▸ **WORK TO COMPLETE**:
What is wanted is the line holding "Indole-3-glycerol-phosphate synthase |" and every later line through the end of the entries, set down exactly.

▸ **DATA FOR THIS TASK**:
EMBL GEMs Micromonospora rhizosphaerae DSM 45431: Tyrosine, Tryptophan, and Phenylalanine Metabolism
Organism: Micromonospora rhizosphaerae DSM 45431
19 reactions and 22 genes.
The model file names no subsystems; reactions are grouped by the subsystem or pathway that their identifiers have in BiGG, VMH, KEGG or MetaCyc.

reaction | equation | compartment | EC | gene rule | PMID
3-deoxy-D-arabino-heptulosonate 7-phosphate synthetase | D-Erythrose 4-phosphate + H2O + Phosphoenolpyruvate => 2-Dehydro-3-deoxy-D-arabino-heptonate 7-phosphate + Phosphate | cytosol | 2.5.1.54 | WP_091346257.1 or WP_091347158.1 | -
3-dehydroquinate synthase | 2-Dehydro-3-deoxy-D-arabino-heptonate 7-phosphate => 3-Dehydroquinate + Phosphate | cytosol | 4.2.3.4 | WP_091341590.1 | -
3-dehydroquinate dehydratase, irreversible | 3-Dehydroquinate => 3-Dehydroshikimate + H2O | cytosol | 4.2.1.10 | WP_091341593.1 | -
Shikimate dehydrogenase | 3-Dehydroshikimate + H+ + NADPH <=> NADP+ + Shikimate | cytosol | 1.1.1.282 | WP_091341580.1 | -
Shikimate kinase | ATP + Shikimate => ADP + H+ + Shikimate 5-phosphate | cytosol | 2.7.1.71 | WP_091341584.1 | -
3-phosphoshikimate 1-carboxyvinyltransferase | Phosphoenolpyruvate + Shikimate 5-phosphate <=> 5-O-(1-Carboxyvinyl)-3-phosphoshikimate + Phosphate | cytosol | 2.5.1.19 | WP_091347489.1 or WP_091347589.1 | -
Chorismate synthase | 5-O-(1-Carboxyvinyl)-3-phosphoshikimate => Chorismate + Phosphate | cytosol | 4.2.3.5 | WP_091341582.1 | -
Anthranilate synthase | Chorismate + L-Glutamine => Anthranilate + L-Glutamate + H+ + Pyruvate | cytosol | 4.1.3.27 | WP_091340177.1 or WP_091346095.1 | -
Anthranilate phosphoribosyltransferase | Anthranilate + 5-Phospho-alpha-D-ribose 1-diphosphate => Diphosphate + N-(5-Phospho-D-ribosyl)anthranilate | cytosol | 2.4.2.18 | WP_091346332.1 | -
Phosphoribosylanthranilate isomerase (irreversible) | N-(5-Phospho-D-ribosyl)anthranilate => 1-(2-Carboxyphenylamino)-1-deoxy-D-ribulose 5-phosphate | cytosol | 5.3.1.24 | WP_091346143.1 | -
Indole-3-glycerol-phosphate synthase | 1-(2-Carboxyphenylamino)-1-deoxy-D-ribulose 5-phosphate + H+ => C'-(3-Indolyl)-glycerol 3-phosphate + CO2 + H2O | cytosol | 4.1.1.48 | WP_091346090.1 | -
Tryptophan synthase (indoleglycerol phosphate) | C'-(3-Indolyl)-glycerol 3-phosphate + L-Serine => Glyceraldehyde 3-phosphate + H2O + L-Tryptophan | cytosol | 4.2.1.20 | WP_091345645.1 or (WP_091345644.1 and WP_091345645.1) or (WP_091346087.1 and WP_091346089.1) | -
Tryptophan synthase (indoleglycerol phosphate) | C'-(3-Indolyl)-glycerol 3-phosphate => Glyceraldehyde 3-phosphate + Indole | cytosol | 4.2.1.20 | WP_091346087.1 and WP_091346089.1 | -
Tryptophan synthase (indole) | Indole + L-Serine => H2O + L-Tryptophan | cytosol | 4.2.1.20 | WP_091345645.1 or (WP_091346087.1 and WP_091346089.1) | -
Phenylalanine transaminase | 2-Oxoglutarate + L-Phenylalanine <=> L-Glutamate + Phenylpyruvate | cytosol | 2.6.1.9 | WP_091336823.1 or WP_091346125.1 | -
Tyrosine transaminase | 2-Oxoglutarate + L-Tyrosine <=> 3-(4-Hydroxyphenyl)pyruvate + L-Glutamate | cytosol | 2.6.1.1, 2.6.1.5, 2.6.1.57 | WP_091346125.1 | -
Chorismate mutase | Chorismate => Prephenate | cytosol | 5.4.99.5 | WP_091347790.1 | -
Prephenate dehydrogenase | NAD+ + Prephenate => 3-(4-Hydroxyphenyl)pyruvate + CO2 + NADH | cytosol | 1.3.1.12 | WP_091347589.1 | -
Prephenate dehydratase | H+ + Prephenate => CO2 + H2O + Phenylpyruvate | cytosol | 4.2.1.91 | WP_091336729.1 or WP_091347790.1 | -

▸ **RESPONSE TO THIS TASK**:
Indole-3-glycerol-phosphate synthase | 1-(2-Carboxyphenylamino)-1-deoxy-D-ribulose 5-phosphate + H+ => C'-(3-Indolyl)-glycerol 3-phosphate + CO2 + H2O | cytosol | 4.1.1.48 | WP_091346090.1 | -
Tryptophan synthase (indoleglycerol phosphate) | C'-(3-Indolyl)-glycerol 3-phosphate + L-Serine => Glyceraldehyde 3-phosphate + H2O + L-Tryptophan | cytosol | 4.2.1.20 | WP_091345645.1 or (WP_091345644.1 and WP_091345645.1) or (WP_091346087.1 and WP_091346089.1) | -
Tryptophan synthase (indoleglycerol phosphate) | C'-(3-Indolyl)-glycerol 3-phosphate => Glyceraldehyde 3-phosphate + Indole | cytosol | 4.2.1.20 | WP_091346087.1 and WP_091346089.1 | -
Tryptophan synthase (indole) | Indole + L-Serine => H2O + L-Tryptophan | cytosol | 4.2.1.20 | WP_091345645.1 or (WP_091346087.1 and WP_091346089.1) | -
Phenylalanine transaminase | 2-Oxoglutarate + L-Phenylalanine <=> L-Glutamate + Phenylpyruvate | cytosol | 2.6.1.9 | WP_091336823.1 or WP_091346125.1 | -
Tyrosine transaminase | 2-Oxoglutarate + L-Tyrosine <=> 3-(4-Hydroxyphenyl)pyruvate + L-Glutamate | cytosol | 2.6.1.1, 2.6.1.5, 2.6.1.57 | WP_091346125.1 | -
Chorismate mutase | Chorismate => Prephenate | cytosol | 5.4.99.5 | WP_091347790.1 | -
Prephenate dehydrogenase | NAD+ + Prephenate => 3-(4-Hydroxyphenyl)pyruvate + CO2 + NADH | cytosol | 1.3.1.12 | WP_091347589.1 | -
Prephenate dehydratase | H+ + Prephenate => CO2 + H2O + Phenylpyruvate | cytosol | 4.2.1.91 | WP_091336729.1 or WP_091347790.1 | -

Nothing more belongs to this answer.